▶ **Given data**

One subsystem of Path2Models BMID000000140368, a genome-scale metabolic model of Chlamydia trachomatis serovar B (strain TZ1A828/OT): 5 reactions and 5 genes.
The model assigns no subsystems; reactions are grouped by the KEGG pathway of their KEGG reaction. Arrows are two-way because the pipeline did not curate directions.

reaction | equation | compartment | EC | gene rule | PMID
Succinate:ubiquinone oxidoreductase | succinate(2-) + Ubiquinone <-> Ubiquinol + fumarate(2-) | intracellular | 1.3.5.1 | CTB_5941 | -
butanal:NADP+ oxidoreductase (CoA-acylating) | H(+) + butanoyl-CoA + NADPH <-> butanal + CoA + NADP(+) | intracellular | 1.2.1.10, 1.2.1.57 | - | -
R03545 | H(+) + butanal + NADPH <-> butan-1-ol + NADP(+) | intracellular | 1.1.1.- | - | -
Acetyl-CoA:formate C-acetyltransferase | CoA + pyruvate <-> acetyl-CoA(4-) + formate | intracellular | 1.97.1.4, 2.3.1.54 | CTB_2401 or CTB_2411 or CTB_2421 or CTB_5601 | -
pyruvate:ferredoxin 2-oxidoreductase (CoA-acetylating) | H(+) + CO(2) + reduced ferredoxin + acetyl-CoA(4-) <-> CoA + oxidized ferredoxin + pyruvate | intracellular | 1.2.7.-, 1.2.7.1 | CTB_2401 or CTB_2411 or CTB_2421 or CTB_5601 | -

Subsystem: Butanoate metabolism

--

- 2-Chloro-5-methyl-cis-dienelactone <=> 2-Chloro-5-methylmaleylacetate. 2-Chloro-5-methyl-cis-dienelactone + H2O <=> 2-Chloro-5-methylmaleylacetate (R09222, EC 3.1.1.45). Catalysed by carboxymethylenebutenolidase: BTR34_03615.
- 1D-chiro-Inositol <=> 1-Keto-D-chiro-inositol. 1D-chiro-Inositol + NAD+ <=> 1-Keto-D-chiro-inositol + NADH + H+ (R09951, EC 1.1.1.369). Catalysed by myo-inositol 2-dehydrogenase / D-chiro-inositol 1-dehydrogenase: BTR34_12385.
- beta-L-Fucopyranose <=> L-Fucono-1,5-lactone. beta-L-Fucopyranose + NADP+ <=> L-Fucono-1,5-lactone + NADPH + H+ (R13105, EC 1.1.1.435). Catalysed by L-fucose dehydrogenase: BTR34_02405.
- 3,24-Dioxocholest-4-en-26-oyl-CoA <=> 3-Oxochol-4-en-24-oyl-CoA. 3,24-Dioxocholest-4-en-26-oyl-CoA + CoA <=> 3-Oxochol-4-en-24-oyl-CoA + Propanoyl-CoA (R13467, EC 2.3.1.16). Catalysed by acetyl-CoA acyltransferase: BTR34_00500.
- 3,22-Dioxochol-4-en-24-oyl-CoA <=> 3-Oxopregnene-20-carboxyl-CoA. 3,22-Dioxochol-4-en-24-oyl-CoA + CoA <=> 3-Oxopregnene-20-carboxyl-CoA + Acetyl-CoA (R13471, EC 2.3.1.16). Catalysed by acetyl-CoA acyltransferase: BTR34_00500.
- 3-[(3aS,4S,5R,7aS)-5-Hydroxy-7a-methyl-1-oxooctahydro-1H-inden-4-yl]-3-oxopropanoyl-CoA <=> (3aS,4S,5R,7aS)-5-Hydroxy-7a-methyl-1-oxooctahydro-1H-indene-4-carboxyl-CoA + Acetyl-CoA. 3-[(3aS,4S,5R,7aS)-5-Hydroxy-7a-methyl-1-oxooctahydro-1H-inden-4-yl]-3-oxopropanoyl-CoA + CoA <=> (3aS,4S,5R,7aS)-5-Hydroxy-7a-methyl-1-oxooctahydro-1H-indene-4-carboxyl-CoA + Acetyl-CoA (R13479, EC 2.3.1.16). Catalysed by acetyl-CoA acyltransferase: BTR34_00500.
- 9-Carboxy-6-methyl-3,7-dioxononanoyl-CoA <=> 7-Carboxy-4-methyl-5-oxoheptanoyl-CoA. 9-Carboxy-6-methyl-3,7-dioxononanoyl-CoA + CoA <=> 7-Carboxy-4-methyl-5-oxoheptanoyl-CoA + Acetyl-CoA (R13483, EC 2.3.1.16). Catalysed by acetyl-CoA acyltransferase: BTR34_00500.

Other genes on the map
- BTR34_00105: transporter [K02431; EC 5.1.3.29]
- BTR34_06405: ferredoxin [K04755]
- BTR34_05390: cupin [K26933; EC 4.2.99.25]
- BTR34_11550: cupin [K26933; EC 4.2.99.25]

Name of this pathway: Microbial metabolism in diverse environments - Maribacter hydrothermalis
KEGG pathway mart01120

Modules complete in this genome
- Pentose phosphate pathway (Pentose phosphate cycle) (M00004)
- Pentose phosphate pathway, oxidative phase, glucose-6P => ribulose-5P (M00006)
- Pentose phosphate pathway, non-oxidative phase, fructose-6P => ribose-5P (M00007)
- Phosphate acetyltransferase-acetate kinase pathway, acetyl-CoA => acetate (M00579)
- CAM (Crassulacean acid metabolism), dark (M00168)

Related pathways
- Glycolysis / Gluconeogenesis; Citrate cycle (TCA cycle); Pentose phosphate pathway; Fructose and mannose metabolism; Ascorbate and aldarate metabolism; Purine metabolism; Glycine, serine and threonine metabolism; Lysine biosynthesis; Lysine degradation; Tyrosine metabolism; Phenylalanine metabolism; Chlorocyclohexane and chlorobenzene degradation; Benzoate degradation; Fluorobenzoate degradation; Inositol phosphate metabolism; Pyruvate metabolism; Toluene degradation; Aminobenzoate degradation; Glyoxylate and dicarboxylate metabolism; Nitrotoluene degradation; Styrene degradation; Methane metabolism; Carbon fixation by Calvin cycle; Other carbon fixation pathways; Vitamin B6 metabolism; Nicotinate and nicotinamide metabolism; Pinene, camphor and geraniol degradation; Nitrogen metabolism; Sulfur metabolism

▶ **Brief**
Which lines of the entries above contain the string "ferredoxin"? Copy each one.

▶ **Your solution**
pyruvate:ferredoxin 2-oxidoreductase (CoA-acetylating) | H(+) + CO(2) + reduced ferredoxin + acetyl-CoA(4-) <-> CoA + oxidized ferredoxin + pyruvate | intracellular | 1.2.7.-, 1.2.7.1 | CTB_2401 or CTB_2411 or CTB_2421 or CTB_5601 | -
- BTR34_06405: ferredoxin [K04755]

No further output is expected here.